Texte intégral
Le Point : La francophonie était au départ une idée culturelle. Elle évolue aujourd’hui vers un concept plus politique. Pouvez-vous définir le contenu de cette « nouvelle francophonie » ?
M. Sudre : Il est vrai qu’à l’origine la francophonie c’était avant tout la réunion de ceux qui avaient le français en partage. Mais après avoir simplement partagé une langue, une culture et prôné une certaine notion de l’État de droit et une bonne gestion démocratique des pays, nous avons pris en compte plusieurs réalités. D’abord, nous sommes de plus en plus nombreux : 49 pays représentant 450 millions de personnes (dont la moitié environ de francophones). Ensuite, ces pays localisés dans le monde entier peuvent être dans le voisinage immédiat de zones où la paix est menacée. La francophonie peut jouer un rôle dans la prévention des conflits. Être une sorte de gardien de la paix, conduire une diplomatie préventive. La situation dramatique actuelle dans l’Afrique des Grands Lacs est l’illustration de la nécessité d’une telle démarche : désamorcer les crises en amont, avant qu’elles dégénèrent. Nous ne pouvons-nous contenter d’être les observateurs de la politique mondiale.

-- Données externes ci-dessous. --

## Pyridoxal phosphate biosynthesis, erythrose-4P => pyridoxal-P (module M00124, complete in this genome)
1. D-Erythrose 4-phosphate <=> 4-Phospho-D-erythronate. D-Erythrose 4-phosphate + NAD+ + H2O <=> 4-Phospho-D-erythronate + NADH + H+ (R01825, EC 1.2.1.72). Catalysed by D-erythrose 4-phosphate dehydrogenase: epd (J0X03_03650).
2. 4-Phospho-D-erythronate <=> 2-Oxo-3-hydroxy-4-phosphobutanoate. 4-Phospho-D-erythronate + NAD+ <=> 2-Oxo-3-hydroxy-4-phosphobutanoate + NADH + H+ (R04210, EC 1.1.1.290). Catalysed by erythronate-4-phosphate dehydrogenase: pdxB (J0X03_06785).
3. 2-Oxo-3-hydroxy-4-phosphobutanoate <=> O-Phospho-4-hydroxy-L-threonine. O-Phospho-4-hydroxy-L-threonine + 2-Oxoglutarate <=> 2-Oxo-3-hydroxy-4-phosphobutanoate + L-Glutamate (R05085, EC 2.6.1.52). Catalysed by phosphoserine aminotransferase: serC (J0X03_15255).
4. O-Phospho-4-hydroxy-L-threonine => 2-Amino-3-oxo-4-phosphonooxybutyrate. O-Phospho-4-hydroxy-L-threonine + NAD+ <=> 2-Amino-3-oxo-4-phosphonooxybutyrate + NADH + H+ (R05681, EC 1.1.1.262). Catalysed by 4-hydroxythreonine-4-phosphate dehydrogenase: pdxA (J0X03_20570).
5. 2-Amino-3-oxo-4-phosphonooxybutyrate => 3-Amino-2-oxopropyl phosphate. 2-Amino-3-oxo-4-phosphonooxybutyrate <=> 3-Amino-2-oxopropyl phosphate + CO2 (R07406, EC 1.1.1.262). Catalysed by 4-hydroxythreonine-4-phosphate dehydrogenase: pdxA.
6. 3-Amino-2-oxopropyl phosphate => Pyridoxine phosphate. 3-Amino-2-oxopropyl phosphate + 1-Deoxy-D-xylulose 5-phosphate <=> Pyridoxine phosphate + Orthophosphate + 2 H2O (R05838, EC 2.6.99.2). Catalysed by pyridoxine 5-phosphate synthase: pdxJ (J0X03_05075).
7. Pyridoxine phosphate => Pyridoxal phosphate. Pyridoxine phosphate + Oxygen <=> Hydrogen peroxide + Pyridoxal phosphate (R00278, EC 1.4.3.5). Catalysed by pyridoxamine 5'-phosphate oxidase: pdxH (J0X03_12765).

## De novo pyrimidine biosynthesis, glutamine (+ PRPP) => UMP (module M00051, complete in this genome)
1. L-Glutamine => Carbamoyl phosphate. 2 ATP + L-Glutamine + HCO3- + H2O <=> 2 ADP + Orthophosphate + L-Glutamate + Carbamoyl phosphate (R00575, EC 6.3.5.5). Catalysed by carbamoyl-phosphate synthase large subunit: carB (J0X03_20625); carbamoyl-phosphate synthase small subunit: carA (J0X03_20630).
2. Carbamoyl phosphate => N-Carbamoyl-L-aspartate. Carbamoyl phosphate + L-Aspartate <=> Orthophosphate + N-Carbamoyl-L-aspartate (R01397, EC 2.1.3.2). Catalysed by aspartate carbamoyltransferase catalytic subunit: pyrB (J0X03_21540); aspartate carbamoyltransferase regulatory subunit: pyrI (J0X03_21545).
3. N-Carbamoyl-L-aspartate => (S)-Dihydroorotate. (S)-Dihydroorotate + H2O <=> N-Carbamoyl-L-aspartate (R01993, EC 3.5.2.3). Catalysed by dihydroorotase: J0X03_02395, pyrC (J0X03_14460).
4. (S)-Dihydroorotate => Orotate. (S)-Dihydroorotate + Quinone <=> Orotate + Hydroquinone (R01868, EC 1.3.5.2). Catalysed by dihydroorotate dehydrogenase: pyrD (J0X03_15085).
5. Orotate + 5-Phospho-alpha-D-ribose 1-diphosphate => Orotidine 5'-phosphate. Orotidine 5'-phosphate + Diphosphate <=> Orotate + 5-Phospho-alpha-D-ribose 1-diphosphate (R01870, EC 2.4.2.10). Catalysed by orotate phosphoribosyltransferase: pyrE (J0X03_00130).
6. Orotidine 5'-phosphate => UMP. Orotidine 5'-phosphate <=> UMP + CO2 (R00965, EC 4.1.1.23). Catalysed by orotidine-5'-phosphate decarboxylase: pyrF (J0X03_10670).

## Pyrimidine ribonucleotide biosynthesis, UMP => UDP/UTP,CDP/CTP (module M00052, complete in this genome)
1. UMP <=> UDP. ATP + UMP <=> ADP + UDP (R00158, EC 2.7.4.22). Catalysed by uridylate kinase: pyrH (J0X03_04460).
2. UDP <=> UTP. ATP + UDP <=> ADP + UTP (R00156, EC 2.7.4.6). Catalysed by nucleoside-diphosphate kinase: ndk (J0X03_05295).
3. UTP => CTP. ATP + UTP + Ammonia <=> ADP + Orthophosphate + CTP (R00571, EC 6.3.4.2). Catalysed by CTP synthase: pyrG (J0X03_20210). Alternatively: ATP + UTP + L-Glutamine + H2O <=> ADP + Orthophosphate + CTP + L-Glutamate (R00573, EC 6.3.4.2). Catalysed by CTP synthase: pyrG.
4. CTP <=> CDP. ATP + CDP <=> ADP + CTP (R00570, EC 2.7.4.6). Catalysed by nucleoside-diphosphate kinase: ndk.

## Pantothenate biosynthesis, valine/L-aspartate => pantothenate (module M00119, complete in this genome)
1. L-Valine <=> 3-Methyl-2-oxobutanoic acid. L-Valine + 2-Oxoglutarate <=> 3-Methyl-2-oxobutanoic acid + L-Glutamate (R01214, EC 2.6.1.42). Catalysed by branched-chain amino acid aminotransferase: J0X03_00600.
2. 3-Methyl-2-oxobutanoic acid => 2-Dehydropantoate. 5,10-Methylenetetrahydrofolate + 3-Methyl-2-oxobutanoic acid + H2O <=> Tetrahydrofolate + 2-Dehydropantoate (R01226, EC 2.1.2.11). Catalysed by 3-methyl-2-oxobutanoate hydroxymethyltransferase: panB (J0X03_03405).
3. 2-Dehydropantoate => (R)-Pantoate. (R)-Pantoate + NADP+ <=> 2-Dehydropantoate + NADPH + H+ (R02472, EC 1.1.1.169). Catalysed by 2-dehydropantoate 2-reductase: J0X03_07850, panE (J0X03_18795).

Le Point : Vous voulez créer une sorte de Commonwealth à la française ?
M. Sudre : Le Commonwealth a essentiellement une vocation économique. Il donne parfois son opinion sur tel ou tel événement politique, mais ne se met pas en première ligne pour tenter de prévenir les conflits. La francophonie, pour sa part, prétend jouer ce rôle. C’est dans cette logique que nous avons décidé de créer un poste de secrétaire général qui, désigné lors du sommet de Hanoï en novembre prochain, sera, en quelque sorte, le visage et l’autorité de la francophonie.
Le Point : Vous voulez contrer l’influence américaine ?
M. Sudre : Il ne s’agit pas de contrer, mais de montrer que nous avons toute notre place aux côtés de cette puissance anglo-américaine. Nous n’avons pas une attitude hostile vis-à-vis de l’anglais. Nous savons que l’anglais est omniprésent. Mais nous pensons qu’à côté d’une forme d’uniformisation anglo-américaine existe une place pour les autres langues. Nous défendons la diversité linguistique et culturelle. L’idée de francophonie, c’est aussi l’ouverture aux autres, le pluralisme culturel. Le 19 mars, avec Éric Raoult, en Seine-Saint-Denis, j’aurai ainsi l’occasion d’expliquer cette chance d’enrichissement par la diversité.